Clark County Press, Neillsville, Wisconsin
Aug 05, 2015, Page 9
Contributed by "The Clark Co. Press"
Transcribed by Dolores (Mohr) Kenyon.
Index of "Oldies" Articles
Compiled by Dee Zimmerman
Clark County News
We have taken over the O. W. Johnson Bakery in the Kapellan building on a mortgage. The doors are closed in order to remodel, repaint and put the place in first class sanitary condition. It will be opened up next week under the new management, everything new and fresh, and in condition to give the public the very best of service. Bruley Elevator
On Sunday, Mr. and Mrs. Wm. Handke of the Town of Grant were pleasantly surprised by about 30 of their relatives and friends who came to help them celebrate the fifth anniversary of their marriage. The event is ethically known as a Wooden wedding anniversary. The visitors came well supplied with good eats. Among the fine provisions for the dinner and supper were two wedding cakes, one decorated in brown to represent wood and contained a prize, the other one was white and decorated for the occasion. The presents were of wood and glass. It was a most enjoyable gathering.
Sunday night, July 19, a family reunion was held at the home of Mr. and Mrs. August Marg. Those who attended were Louis and Wm. Marg of Helenville, Wis., Mrs. Herbert Bardeleben of Pine Valley, Albert and Fred Marg of Neillsville and Frank, Eddie and Hilda at home.
In the morning, they all attended Lutheran church services and after church they had a family picture taken at Thayers Studio, after which they all drove to the home of Mr. and Mrs. August Marg where a delightful dinner was served to all. This was the first time the family had all been together for 10 years. A very enjoyable time was had by everyone.
Dances to be held soon:
At Globe, Friday night; July 24, Music by W.E. Paces Black Aces, at Procks hall. Also, Friday night, Aug. 7, Music by Klaricks 6 piece Band
Grant Hall, Saturday night, July 25th; Good Music!
Columbia Hall, Saturday night, July 25 and Saturday night, August 8
At Lynn pavilion, Saturday, Aug. 8: Music by the Wisconsin Serenaders, Tickets 75’
At Pischers Barn, Tuesday, Aug. 11th: Music by the Star Syncopators
At the Riverside, southwest of Neillsville Satruday night, Aug. 8; Music by Klaricks Orchestra, Tickets 75’

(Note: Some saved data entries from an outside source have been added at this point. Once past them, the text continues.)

Column: 13059_2018_1420_MOESM1_ESM.xlsx-Table_S12-Unnamed_1
Caption: tissue was transplanted into mice as described previously to create patient derived xenografts (PDX) [**1**]  Tables S1-S21. (XLSX 1010 kb)
Genes (525): ABCC5, ABHD3, ACP5, ACVRL1, ADAMTS1, ADCY5, ADRA2B, AEBP1, AFAP1L2, AGTPBP1, AHNAK2, AJM1, AKAP9, ALDH1A3, ALDH1B1, ALKBH1, AMZ2, ANKRD11, ANKRD13B, ARFGAP3, ARHGAP27, ARHGAP33, ARID1B, ARRDC1, ASPHD1, ATL2, ATOSA, ATP10A, ATP6V1C2, ATXN2L, AXIN1, BARX1, BCL3, BCL6B, BMP2K, BMPER, BRMS1L, BRPF3, C12orf56, C1QL4, C1QTNF4, C5orf47, CACNA1H, CACNA2D3, CACUL1, CALU, CAMK2N1, CAMKK1, CAPN15, CAPRIN2, CARHSP1, CASKIN1, CAV1, CAV2, CBFA2T2, CBX4, CCDC136, CCDC42, CCDC61, CCDC83, CCDC85C, CCL25, CCNA1, CD2AP, CDH3, CDKN1C, CDKN2AIP, CEMIP, CEP131, CEP43, CGNL1, CHD8, CHIC2, CHSY1, CHTF18, CIPC, CLDN11, CLEC16A, CLN6, CLSTN2, CMIP, CMYA5, CNNM3, COL14A1, COL27A1, COLGALT1, CORO1A, CPEB2, CPNE5, CPNE7, CREBBP, CRYBA2, CTCF, CTH, CTTNBP2, CUL9, CXXC5, CYP1B1, CYP46A1, CYREN, DAP, DDO, DDX17, DEGS1, DGAT1, DGCR6L, DGKI, DHCR7, DIMT1, DIP2A, DIS3L2, DLGAP4, DLX1, DNAAF3, DNAJB11, DNAJB14, DNAJB6, DNALI1, DPM2, DPPA5, DVL1, DYNC1H1, DYRK1A, DYRK3, EBF3, EEF2K, EEF2KMT, EEIG2, EIF2B3, ELOVL1, EML6, EN2, ENAH, ENOX1, EPB41, EPHX3, EPS8L2, ERBIN, ERC1, ESPL1, ETNK2, ETV6, ETV7, FAAP100, FAAP20, FAM110B, FAM135B, FAM20C, FBL, FBXL16, FBXO41, FCSK, FERMT2, FGF18, FIS1, FLT3, FMNL1, FNBP1L, FNIP2, FOXG1, FSCN1, FST, G6PC3, GAB1, GABRG3, GALNT10, GALNT12, GALP, GAREM1, GAS6, GCC2, GCGR, GDF7, GDPD5, GET1, GFER, GLI3, GMEB1, GNB1L, GNB2, GOLGA8B, GOLT1A, GPC1, GPR137B, GPR139, GPR176, GRAMD1C, GRIFIN, GRM8, GSC, GTF3C5, HAND1, HDAC10, HECTD1, HES7, HIPK2, HOXD12, HS3ST6, HS6ST3, IFT25, IKBKB, IKZF2, IL17C, IL17RA, ING4, INIP, INKA1, IQSEC3, IQUB, IRF2BPL, IRX1, ITGA9, KANK2, KCNH1, KCNH3, KCNH5, KCNJ4, KCNK13, KCNK9, KCNMA1, KCNQ2, KCNS2, KCTD15, KIF1A, KIF2C, KISS1R, KLF10, KLHDC2, KLHL22, KLHL36, KLK7, KMT2A, KRCC1, LAMP3, LENG9, LGR5, LHFPL2, LIMS1, LIPG, LONRF1, LPAR1, LPXN, LRP12, LRRC1, LRRC20, LRRFIP2, LTK, LYSMD4, MACO1, MAFB, MAN2C1, MANF, MAPK1, MDGA2, MEGF9, METRNL, MFN2, MGAT5B, MIB1, MIB2, MIIP, MLNR, MMP23B, MPC1, MRPL39, MRTFB, MSANTD3, MSL1, MT1X, MTF1, MTFR1L, MUS81, MYH10, MYO18A, NAAA, NACC1, NALCN, NATD1, NBEAL1, NEIL1, NELFCD, NODAL, NPDC1, NPRL3, NR1H2, NSRP1, NSUN7, NT5C1A, NTN4, NUP160, ORC2, OSBPL11, OTUB2, OXA1L, OXR1, PALD1, PCBD2, PCDH1, PCDH8, PCDH9, PCGF2, PDCL, PDIA4, PGGHG, PIAS1, PIEZO1, PIEZO2, PIP4K2B, PLA2G2E, PLAAT1, PLK3, PLOD1, PNMA8A, POLD1, POPDC3, PPDPF, PPM1B, PPM1L, PRDM14, PRKAB2, PRKCD, PRKCE, PRM2, PRMT1, PROSER2, PRXL2B, PTGER2, PTMS, PTPN2, PTPN23, PTPRN2, RAB11FIP4, RAB28, RAB39A, RAB3IP, RALBP1, RAPGEF3, RBM15B, RELN, RFC2, RFX6, RING1, RMC1, RNF138, RNF20, RNH1, RPL23A, RPL28, RPP25L, RRM2, RSPO1, RSPO3, RTN1, RUFY2, RYK, SALL3, SAMD3, SAMD4A, SCARA3, SCARF2, SCLT1, SCRIB, SCUBE1, SEMA6B, SERPINI1, SF3B2, SFPQ, SFSWAP, SH3TC1, SHB, SHISA9, SIK1, SIRT1, SIX2, SKI, SKP1, SLC16A11, SLC22A31, SLC25A35, SLC2A4, SLC30A1, SLC35F2, SLC35G5, SLC38A9, SLC44A2, SLC6A15, SLC7A4, SLC9A2, SMAD2, SMAD4, SMAD6, SMURF1, SNAI1, SNAPC1, SNRPD2, SNX14, SNX33, SOD2, SORT1, SOS2, SP4, SP9, SPR, SPRED1, SPTB, SRP19, SRR, SSBP1, STEAP1B, STEAP2, STK11, STK32C, STMP1, STN1, SUCLG1, SUMO1, SUSD4, SYNJ2, SYT7, TAF3, TAL1, TASOR, TBL1XR1, TBL3, TBX3, TBX6, TDRD7, TDRKH, TENM4, TET2, TGFBRAP1, THAP12, THOC1, TIAL1, TICRR, TIMP2, TIPIN, TLK2, TM6SF2, TM9SF1, TMEFF2, TMEM150A, TMEM178B, TMEM200A, TMEM231, TMEM238, TMEM270, TMEM38A, TMEM39B, TMEM52, TMEM87B, TMEM97, TNFRSF12A, TNFRSF13B, TNK2, TONSL, TOP1MT, TOX, TPGS1, TRIO, TRIT1, TSHZ3, TSPAN17, TTYH1, TTYH2, TUBA8, TUBB4B, TUBGCP4, TUNAR, UBALD1, UBE2J2, UBE2V2, ULK3, UNCX, UQCC2, UQCC4, USE1, USH1C, USP15, USP25, USP34, USP8, VKORC1L1, VPS11, VPS18, VPS37D, VSTM1, VSTM4, WARS1, WASL, WDR18, WDR26, WDR82, WFS1, WIPF3, WNT3, WNT3A, WNT7B, WNT8A, XPO1, YES1, YPEL1, YWHAE, ZBTB18, ZBTB35, ZBTB7A, ZC3H10, ZDHHC14, ZKSCAN2, ZNF329, ZNF343, ZNF362, ZNF446, ZNF518B, ZNF521, ZNF555, ZNF558, ZNF573, ZNF584, ZNF599, ZNF746, ZNF829, ZNF875, ZNRF4, ZSCAN12

Column: 13059_2018_1420_MOESM1_ESM.xlsx-Table_S12-Unnamed_2
Caption: tissue was transplanted into mice as described previously to create patient derived xenografts (PDX) [**1**]  Tables S1-S21. (XLSX 1010 kb)
Genes (76): ACP5, ACTR8, ACVRL1, ADAM17, AOPEP, ARL6IP1, ASH2L, ATP5MC2, B3GAT2, BRSK2, CALY, CEP41, CHERP, CHMP4B, CKAP4, CLDN23, CLIC4, CLSTN3, CNKSR3, COPE, CTDSPL2, CTTNBP2, CX3CL1, DAP, DEFB124, DIP2A, DMRTA2, DNAJB6, EIF3D, FAM221B, FAM89A, FOXN4, GSTA4, HILPDA, INSL6, LRRFIP1, MAN1A2, MIIP, MPZL1, MRPS18A, MYO6, NFIC, NPTX2, NRG3, NTN3, PATL1, PCDH1, PFKP, PHF20, PTPRM, SEC13, SF3A3, SGCB, SGPP1, SH2B3, SH3TC1, SIRT1, SLC24A3, SP4, TBXA2R, TET3, TMEM186, TMEM39B, TMEM45A, TRAF3, TRAPPC8, TRIP6, TSLIG3C, UBE2E3, UBXN2B, ULBP3, USP31, VPS25, ZDHHC17, ZNF696, ZSWIM6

Wednesday, July 29th, at 10 oclock, Miss Alice Rhead of the Town of Weston and Mr. Thomas Krejci of the Town of York were married at Neillsville. Rev. G. W. Longenecker performed the ceremony. The attending couple was Mr. Edwin Krejci, brother of the groom, and Miss Estella Gardner. After the ceremony they returned to the grooms home where a wedding dinner was served, after which they left on a trip to the Dells of Wisconsin.

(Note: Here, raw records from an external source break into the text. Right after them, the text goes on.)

Paper: PMC9164313
Gene lists read by software from the paper's tables and supplementary files (Rummagene). Names were converted to human gene symbols, whatever the organism studied; row order is not kept.

Column: v1.xml-Table_2-Unnamed_0
Genes (21): FLNA, PLN, SCN4A, KCNJ2, KCNE1, TTN, SCN1A, SCN5A, CAV3, GABRG2, DYRK1A, PDHA1, TCF4, FLNC, GABRB3, TNNI3, SCN8A, CACNA1A, DEPDC5, MYBPC3, BRPF1
Gene lists read by software from the paper's tables and supplementary files (Rummagene). Names were converted to human gene symbols, whatever the organism studied; row order is not kept.

Genes (16): CHI3L1 CHI3L2 PTGS2 S100A10 S100A4 S100A7 S100A8 S100A9 SEMA3A SEMA3E SEMA3F SEMA4A SEMA4D SEMA6A SPARC SPP1
Column: cancers-13-03253.nxml--Factors_Regulating_Angiogenesis
Caption: of endothelial cells, and the pro-angiogenic action of S100A4 is synergistic with VEGF [30] (**Table 2**)  The mode of direct action of recombinant proteins involved in angiogenesisS100A4S100A7S100A8S100A9SEMA3ASEMA3ESEMA4AYKL-39YKL-40SPP1SPARC peptides FSEN and FSECCCL18

Genes (11): CCL18 CHI3L1 CHI3L2 S100A4 S100A7 S100A8 S100A9 SEMA3A SEMA3E SEMA4A SPP1
Column: cancers-13-03253.nxml--Purified_Factor

Paper: PMC8268686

The bride is a very fine young lady, the daughter of Mr. and Mrs. Wm. Rhead. Mr. Krejci is one of York Centers prosperous young farmers and a fine young man.

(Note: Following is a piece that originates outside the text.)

Column: joces-136-261454-TableS2.xlsx-Sheet1-Gene
Caption: Click here for additional data file
Genes (396): MYPN ALPK3 MAP4 EXOC2 CDC42BPB CLSTN2 MAPRE3 USP9X MACF1 CSDE1 CAV3 PACSIN2 TJP2 YTHDF3 EXOC4 EEA1 IPO7 LACTB RABGEF1 NFAT5 KANK2 HGS CLASP1 LIMA1 CPD VCP MAP1A MARCKS CAPRIN1 LMO7 RFTN1 PRUNE2 TECPR1 PRKAA1 YBX1 TEX2 LARP4 AP3B1 BTF3L4 GEMIN5 SLC20A2 FLNB VPS26B GLRX3 MYO18B ATP6V0A2 DMD STAT3 NOL3 SNX3 ARHGEF7 CALCOCO1 CCDC6 CD81 PRRC2C GBF1 USP10 CYLD BIRC6 ITCH OGT LRBA WASF2 SNAP29 SMAD2 GOPC NACA TFG TACC2 TBC1D17 ZFYVE16 SCRIB BACH1 RANBP2 TNS1 EPS15L1 ZYX PPP1R18 KTN1 TRAFD1 RCN1 EPRS1 LPP SEC24D FAM120A LRRFIP1 CAMK2D SPAG9 G3BP2 GNPDA1 SEC31A GPHN PABPC4 PALM2AKAP2 PICALM VPS35 CAV1 ITGA3 TRIO CIAPIN1 ANXA7 MPRIP FLNC CNOT12 BRK1 FLNA MYO18A OSBPL10 BCR TOM1 FERMT2 WDR13 WDR44 PDLIM4 TNS3 PCDH7 SASH1 INPPL1 GIT2 PPP1R12A MPDZ CTNND1 CAP1 VSIR TOM1L2 IST1 CDV3 RABGAP1 UBAP2 PEF1 CAP2 HSPA5 EZR CKAP5 ACTN4 IQGAP1 ARPP21 ITGB1 YES1 GAPVD1 SPART GOLGB1 KPNB1 STARD13 MLIP RELCH SRI CDC37L1 DSTN UACA WBP2 HSPB8 STAM2 GFPT1 PRKDC TENM3 PSME2 AFDN NEXN AHNAK2 ARHGEF6 SLC4A7 STIM2 ARHGAP24 PLEKHM2 FAT1 DBN1 SLC38A2 PDCD5 ANK2 SLC9A7 GIT1 DST SYNE1 PALLD NEK9 DYNC1LI1 NRDC PDLIM3 ATP7A CTNNB1 SORT1 RABEP2 LDB3 ITSN1 MTSS2 ABI2 CAVIN4 BICD2 SORBS2 PDLIM1 AKAP13 LNPEP HSPA12A ITSN2 ERBB2 LANCL1 CAMK2G CAST PXN CAVIN2 TXNIP TPCN1 ITGA6 AHNAK PSME1 SYNGR2 RAI14 LIMS1 NCKAP5L PVR EIF4B SYNRG VAMP5 ANTXR2 PALS1 DCLK1 SCAMP4 KIF1B ATXN10 LASP1 SEC16A LMBRD2 MYOF TBC1D8B ARFGEF2 CTTN CHMP5 CD151 DDI2 ESYT1 PGAM5 ANXA11 SCAMP1 AKAP1 DNAJA1 TOLLIP IPO5 ANXA6 CLTA BAIAP2 FILIP1 ABI1 OSBPL9 UGP2 FCHO2 PHLDB1 GOLGA2 IARS1 TJP1 CLTC CAND1 RAPH1 SH3GL1 ACBD3 DAG1 CAVIN1 EPS8 PTPN12 PALMD GIGYF2 ATP2B1 EHBP1L1 SEC23IP LRP1 TXNRD1 FKBP15 USP47 ASAP3 EPS15 C1orf198 PTPN23 ARFGAP2 SNX1 TMF1 BAG3 SLC12A4 STAM CAV2 UBE3C FASN SYNCRIP PDLIM5 ATXN2L DOCK11 CRIP2 REPS1 LAMTOR1 RARS1 GRAMD2B TSG101 PCBP1 CPPED1 CALD1 EIF4G1 RRAGC UBE3A SYNPO2 TAGLN DLGAP4 SNAP23 TFRC ACBD5 MAP1B KLC1 PDGFRB SNTB1 ROCK2 RYR1 DNAJC13 SH3PXD2A UTRN SQSTM1 STK10 UBAP2L EPG5 MYO10 TSPAN3 SPTBN1 NENF FHL1 GOLGA4 ARHGEF10 CAMSAP1 DYNLL1 CLINT1 TAGLN2 SLC12A2 LGALS3 MRC2 AKAP12 PRRC1 LUZP1 EDC4 EXOC7 NAV1 GGA1 TSC1 USO1 CALU ZNRD2 PSMD9 PHPT1 AFAP1L1 OBSL1 CARM1 HECTD1 HUWE1 HSPA8 PDCD6IP OBSCN CCDC141 PLIN3 ROCK1 TSC2 AARSD1 EIF3L PPFIBP1 KIF5B ERBIN USP15 AIMP1 FBXO30 PLEKHA6 DYSF NAV3 EIF4G3 MAPK8IP3 BCAT1 BTF3 MYO5A SPTAN1 QARS1 DYNC1H1 WNK1 CLTB LDLR RTN4 STX7 DLG1 NUFIP2 CNN2 EXOC1 HIP1 OTUD4 GCN1 TLN1 CNN3 CTNNA1 GOLGA3 AGFG1 TBC1D5 ARHGEF17 TACC1 SNX27 MOB4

They will go to housekeeping on the grooms farm in York, the farm on which he grew to manhood.
Sunday evening many friends and relatives gathered at their home in the Town of York to give them a shower. They received many useful presents and A good time was had by all.
A new porch on the second story, a new outside door on the third story and a new fire escape are some of the improvements being made to the Neillsville Hotel.
Mr. and Mrs. Rudolph Frantz have named their new restaurant at the south end of Hewett Street, The House by the Side of the Road. It has been attractively painted and adorned with handsome signs from the brush of C. H. Chandler, the sign artist. Inside it is neatly arranged and decorated. On the south wall over the lunch counter, in illuminated letters, is the first stanza of Samuel Walter Foss poem, The House by the Side of the Road.
(In the restaurants later years of existence it was under the name, The White Horse Inn, where good food and many fun times were shared. If you were to walk along that intersection some evening, you might reminisce and imagine hearing a jukebox playing for dancing or a local Thursday night after-bowling team harmonizing in song. DZ)
The House by the Side of the Road, a restaurant established by Mr. and Mrs. Rudolph Frantz in 1925, was located on the southwest corner of the intersection of South Hewett and Division Streets. Sometime later the name was changed to The White Horse Inn, serving as a restaurant-night club for several years until the property was purchased by a banking firm that then razed the building to make the lot available for their own business purposes.
Henry Lipkie reports considerable inquiry lately for real estate. He has recently made a number of deals and reports the sale to Joe Kubat of the Geo. Deakin farm of 80 acres, three miles south of Lynn. A trade by Henry Hubing of 320 acres near Union, Montana, for the Rossow farm a mile northeast of York Center; the trade of the Charles Munger farm southeast of Spencer for a farm in South Dakota, and the exchange of the Walter Gray farm northwest of Greenwood for a house and lot in Loyal.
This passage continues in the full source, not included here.